··· Raw data ···
4. Transport into the Mitochondria (Carnitine)
   eicosanoylcarnitine [cytosol] <-> eicosanoylcarnitine [mitochondria]
   Genes: SLC25A20
   MetaNetX MNXR95916

5. C160 Transport into the Mitochondria
   L-palmitoylcarnitine [cytosol] <-> L-palmitoylcarnitine [mitochondria]
   Genes: SLC25A20
   Evidence: PMID 14598172
   MetaNetX MNXR96385

6. C161 Transport into the Mitochondria, EC 2.3.1.21
   palmitoleoyl-carnitine [cytosol] <-> palmitoleoyl-carnitine [mitochondria]
   Genes: SLC25A20
   MetaNetX MNXR96390

7. C180 Transport into the Mitochondria
   stearoylcarnitine [cytosol] <-> stearoylcarnitine [mitochondria]
   Genes: SLC25A20
   Evidence: PMID 14598172
   MetaNetX MNXR96394

8. Arachidonic Acid Transport into the Mitochondria
   arachidonyl-carnitine [cytosol] <-> arachidonyl-carnitine [mitochondria]
   Genes: SLC25A20
   Evidence: PMID 14598172
   MetaNetX MNXR96401

9. C226 Transport into the Mitochondria
   docosahexaenoylcarnitine [cytosol] <-> docosahexaenoylcarnitine [mitochondria]
   Evidence: PMID 14598172
   MetaNetX MNXR96404

10. Transport into the Mitochondria (Carnitine)
   (7Z,10Z,13Z,16Z,19Z)-docosapentaenoylcarnitine [cytosol] <-> (7Z,10Z,13Z,16Z,19Z)-docosapentaenoylcarnitine [mitochondria]
   Genes: SLC25A20
   MetaNetX MNXR96772

11. Transport into the Mitochondria (Carnitine), EC 3.5.4.12
   (4Z,7Z,10Z,13Z,16Z)-docosapentaenoylcarnitine [cytosol] <-> (4Z,7Z,10Z,13Z,16Z)-docosapentaenoylcarnitine [mitochondria]
   Genes: SLC25A20
   MetaNetX MNXR97197

12. Transport into the Mitochondria (Carnitine)
   eicosatrienoylcarnitine [cytosol] <-> eicosatrienoylcarnitine [mitochondria]
   Genes: SLC25A20
   MetaNetX MNXR97503

13. Transport of 2, 6 Dimethylheptanoyl Carnitine, Mitochondrial, EC 2.5.1.1
   2,6-dimethylheptanoyl-carnitine [cytosol] <-> 2,6-dimethylheptanoyl-carnitine [mitochondria]
   MetaNetX MNXR97522

14. 4, 8 Dimethylnonanoyl Carnitine Transport, Mitochondrial, EC 2.3.1.21
   4,8-dimethylnonanoylcarnitine [cytosol] <-> 4,8-dimethylnonanoylcarnitine [mitochondria]
   Evidence: PMID 9299016, 9819701
   MetaNetX MNXR96433

15. Transport of 8Z,11Z,14Z,17Z-Eicosatetraenoylcarnitine, Mitochondrial
   (8Z,11Z,14Z,17Z)-eicosatetraenoylcarnitine [cytosol] <-> (8Z,11Z,14Z,17Z)-eicosatetraenoylcarnitine [mitochondria]
   Genes: SLC25A20
   MetaNetX MNXR97911

16. Fatty-Acyl-Acp Hydrolase, EC 3.1.2.14
   H2O + Cis-Tetradec-7-Enoyl-[Acyl-Carrier Protein] (N-C14:1) <-> (9E)-tetradecenoic acid + [ACP] + H+  (cytosol)
   Genes: OLAH
   Evidence: PMID 9159116
   MetaNetX MNXR99093
S-(6-hydroxy-4-methylhexan-4-yl)-L-cysteinylglycine degradation
- H2O + L-Cysteine → H+ + Pyruvate + NH3 + H2S in the cytosol. L-Cysteine hydrogen-sulfide-lyase (deaminating; pyruvate-forming) (EC 4.4.1.1, 4.4.1.28), encoded by sequence_3_116971_115937.

sucrose degradation III (sucrose invertase)
- H2O + Sucrose → D-Glucose + D-Fructose in the cytosol. sucrose glucohydrolase (EC 3.2.1.26, 3.2.1.48), encoded by sequence_7_88677_89966.
- H2O + Sucrose → ALPHA-D-GLUCOSE + FRUCTOSE in the cytosol. sucrose alpha-glucohydrolase (EC 3.2.1.26, 3.2.1.48), encoded by sequence_7_88677_89966.

CDP-diacylglycerol biosynthesis II
- H+ + NADH + Glycerone-phosphate → NAD + Glycerol-3-phosphate in the cytosol. sn-Glycerol-3-phosphate:NAD+ 2-oxidoreductase (EC 1.1.1.94), encoded by sequence_1_105239_106147.
- H+ + NADPH + Glycerone-phosphate → NADP + Glycerol-3-phosphate in the cytosol. sn-Glycerol-3-phosphate:NADP+ 2-oxidoreductase (EC 1.1.1.94), encoded by sequence_1_105239_106147.

CDP-diacylglycerol biosynthesis I
- H+ + NADH + Glycerone-phosphate → NAD + Glycerol-3-phosphate in the cytosol. sn-Glycerol-3-phosphate:NAD+ 2-oxidoreductase (EC 1.1.1.94), encoded by sequence_1_105239_106147.
- H+ + NADPH + Glycerone-phosphate → NADP + Glycerol-3-phosphate in the cytosol. sn-Glycerol-3-phosphate:NADP+ 2-oxidoreductase (EC 1.1.1.94), encoded by sequence_1_105239_106147.

CDP-diacylglycerol biosynthesis III
- H+ + NADH + Glycerone-phosphate → NAD + Glycerol-3-phosphate in the cytosol. sn-Glycerol-3-phosphate:NAD+ 2-oxidoreductase (EC 1.1.1.94), encoded by sequence_1_105239_106147.
- H+ + NADPH + Glycerone-phosphate → NADP + Glycerol-3-phosphate in the cytosol. sn-Glycerol-3-phosphate:NADP+ 2-oxidoreductase (EC 1.1.1.94), encoded by sequence_1_105239_106147.

1,3-propanediol biosynthesis (engineered)
- H+ + NADH + Glycerone-phosphate → NAD + Glycerol-3-phosphate in the cytosol. sn-Glycerol-3-phosphate:NAD+ 2-oxidoreductase (EC 1.1.1.94), encoded by sequence_1_105239_106147.

PWY3
- H2O + Cys-Gly → L-Cysteine + Glycine in the cytosol. L-cysteinylglycine dipeptidase (EC 3.4.13.18), encoded by sequence_3_50380_48956.

putrescine degradation I
- 2 H+ + NADH + beta-Alanine ⇌ H2O + NAD + 3-Aminopropanal in the cytosol. 3-aminopropanal:NAD+ oxidoreductase (EC 1.2.1.5), encoded by sequence_2_65642_64101.
- H2O + NAD + 4-Aminobutanal → 2 H+ + NADH + GABA in the cytosol. 4-aminobutanal:NAD+ 1-oxidoreductase (EC 1.2.1.3, 1.1.1.70), encoded by sequence_2_65642_64101.

putrescine degradation IV
- 2 H+ + NADH + beta-Alanine ⇌ H2O + NAD + 3-Aminopropanal in the cytosol. 3-aminopropanal:NAD+ oxidoreductase (EC 1.2.1.5), encoded by sequence_2_65642_64101.
- H2O + NAD + 4-Aminobutanal → 2 H+ + NADH + GABA in the cytosol. 4-aminobutanal:NAD+ 1-oxidoreductase (EC 1.2.1.3, 1.1.1.70), encoded by sequence_2_65642_64101.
···
== Description of the task ==
Write out all of the records word for word.

== Expected answer ==
4. Transport into the Mitochondria (Carnitine)
   eicosanoylcarnitine [cytosol] <-> eicosanoylcarnitine [mitochondria]
   Genes: SLC25A20
   MetaNetX MNXR95916

5. C160 Transport into the Mitochondria
   L-palmitoylcarnitine [cytosol] <-> L-palmitoylcarnitine [mitochondria]
   Genes: SLC25A20
   Evidence: PMID 14598172
   MetaNetX MNXR96385

6. C161 Transport into the Mitochondria, EC 2.3.1.21
   palmitoleoyl-carnitine [cytosol] <-> palmitoleoyl-carnitine [mitochondria]
   Genes: SLC25A20
   MetaNetX MNXR96390

7. C180 Transport into the Mitochondria
   stearoylcarnitine [cytosol] <-> stearoylcarnitine [mitochondria]
   Genes: SLC25A20
   Evidence: PMID 14598172
   MetaNetX MNXR96394

8. Arachidonic Acid Transport into the Mitochondria
   arachidonyl-carnitine [cytosol] <-> arachidonyl-carnitine [mitochondria]
   Genes: SLC25A20
   Evidence: PMID 14598172
   MetaNetX MNXR96401

9. C226 Transport into the Mitochondria
   docosahexaenoylcarnitine [cytosol] <-> docosahexaenoylcarnitine [mitochondria]
   Evidence: PMID 14598172
   MetaNetX MNXR96404

10. Transport into the Mitochondria (Carnitine)
   (7Z,10Z,13Z,16Z,19Z)-docosapentaenoylcarnitine [cytosol] <-> (7Z,10Z,13Z,16Z,19Z)-docosapentaenoylcarnitine [mitochondria]
   Genes: SLC25A20
   MetaNetX MNXR96772

11. Transport into the Mitochondria (Carnitine), EC 3.5.4.12
   (4Z,7Z,10Z,13Z,16Z)-docosapentaenoylcarnitine [cytosol] <-> (4Z,7Z,10Z,13Z,16Z)-docosapentaenoylcarnitine [mitochondria]
   Genes: SLC25A20
   MetaNetX MNXR97197

12. Transport into the Mitochondria (Carnitine)
   eicosatrienoylcarnitine [cytosol] <-> eicosatrienoylcarnitine [mitochondria]
   Genes: SLC25A20
   MetaNetX MNXR97503

13. Transport of 2, 6 Dimethylheptanoyl Carnitine, Mitochondrial, EC 2.5.1.1
   2,6-dimethylheptanoyl-carnitine [cytosol] <-> 2,6-dimethylheptanoyl-carnitine [mitochondria]
   MetaNetX MNXR97522

14. 4, 8 Dimethylnonanoyl Carnitine Transport, Mitochondrial, EC 2.3.1.21
   4,8-dimethylnonanoylcarnitine [cytosol] <-> 4,8-dimethylnonanoylcarnitine [mitochondria]
   Evidence: PMID 9299016, 9819701
   MetaNetX MNXR96433

15. Transport of 8Z,11Z,14Z,17Z-Eicosatetraenoylcarnitine, Mitochondrial
   (8Z,11Z,14Z,17Z)-eicosatetraenoylcarnitine [cytosol] <-> (8Z,11Z,14Z,17Z)-eicosatetraenoylcarnitine [mitochondria]
   Genes: SLC25A20
   MetaNetX MNXR97911

16. Fatty-Acyl-Acp Hydrolase, EC 3.1.2.14
   H2O + Cis-Tetradec-7-Enoyl-[Acyl-Carrier Protein] (N-C14:1) <-> (9E)-tetradecenoic acid + [ACP] + H+  (cytosol)
   Genes: OLAH
   Evidence: PMID 9159116
   MetaNetX MNXR99093
S-(6-hydroxy-4-methylhexan-4-yl)-L-cysteinylglycine degradation
- H2O + L-Cysteine → H+ + Pyruvate + NH3 + H2S in the cytosol. L-Cysteine hydrogen-sulfide-lyase (deaminating; pyruvate-forming) (EC 4.4.1.1, 4.4.1.28), encoded by sequence_3_116971_115937.

sucrose degradation III (sucrose invertase)
- H2O + Sucrose → D-Glucose + D-Fructose in the cytosol. sucrose glucohydrolase (EC 3.2.1.26, 3.2.1.48), encoded by sequence_7_88677_89966.
- H2O + Sucrose → ALPHA-D-GLUCOSE + FRUCTOSE in the cytosol. sucrose alpha-glucohydrolase (EC 3.2.1.26, 3.2.1.48), encoded by sequence_7_88677_89966.

CDP-diacylglycerol biosynthesis II
- H+ + NADH + Glycerone-phosphate → NAD + Glycerol-3-phosphate in the cytosol. sn-Glycerol-3-phosphate:NAD+ 2-oxidoreductase (EC 1.1.1.94), encoded by sequence_1_105239_106147.
- H+ + NADPH + Glycerone-phosphate → NADP + Glycerol-3-phosphate in the cytosol. sn-Glycerol-3-phosphate:NADP+ 2-oxidoreductase (EC 1.1.1.94), encoded by sequence_1_105239_106147.

CDP-diacylglycerol biosynthesis I
- H+ + NADH + Glycerone-phosphate → NAD + Glycerol-3-phosphate in the cytosol. sn-Glycerol-3-phosphate:NAD+ 2-oxidoreductase (EC 1.1.1.94), encoded by sequence_1_105239_106147.
- H+ + NADPH + Glycerone-phosphate → NADP + Glycerol-3-phosphate in the cytosol. sn-Glycerol-3-phosphate:NADP+ 2-oxidoreductase (EC 1.1.1.94), encoded by sequence_1_105239_106147.

CDP-diacylglycerol biosynthesis III
- H+ + NADH + Glycerone-phosphate → NAD + Glycerol-3-phosphate in the cytosol. sn-Glycerol-3-phosphate:NAD+ 2-oxidoreductase (EC 1.1.1.94), encoded by sequence_1_105239_106147.
- H+ + NADPH + Glycerone-phosphate → NADP + Glycerol-3-phosphate in the cytosol. sn-Glycerol-3-phosphate:NADP+ 2-oxidoreductase (EC 1.1.1.94), encoded by sequence_1_105239_106147.

1,3-propanediol biosynthesis (engineered)
- H+ + NADH + Glycerone-phosphate → NAD + Glycerol-3-phosphate in the cytosol. sn-Glycerol-3-phosphate:NAD+ 2-oxidoreductase (EC 1.1.1.94), encoded by sequence_1_105239_106147.

PWY3
- H2O + Cys-Gly → L-Cysteine + Glycine in the cytosol. L-cysteinylglycine dipeptidase (EC 3.4.13.18), encoded by sequence_3_50380_48956.

putrescine degradation I
- 2 H+ + NADH + beta-Alanine ⇌ H2O + NAD + 3-Aminopropanal in the cytosol. 3-aminopropanal:NAD+ oxidoreductase (EC 1.2.1.5), encoded by sequence_2_65642_64101.
- H2O + NAD + 4-Aminobutanal → 2 H+ + NADH + GABA in the cytosol. 4-aminobutanal:NAD+ 1-oxidoreductase (EC 1.2.1.3, 1.1.1.70), encoded by sequence_2_65642_64101.

putrescine degradation IV
- 2 H+ + NADH + beta-Alanine ⇌ H2O + NAD + 3-Aminopropanal in the cytosol. 3-aminopropanal:NAD+ oxidoreductase (EC 1.2.1.5), encoded by sequence_2_65642_64101.
- H2O + NAD + 4-Aminobutanal → 2 H+ + NADH + GABA in the cytosol. 4-aminobutanal:NAD+ 1-oxidoreductase (EC 1.2.1.3, 1.1.1.70), encoded by sequence_2_65642_64101.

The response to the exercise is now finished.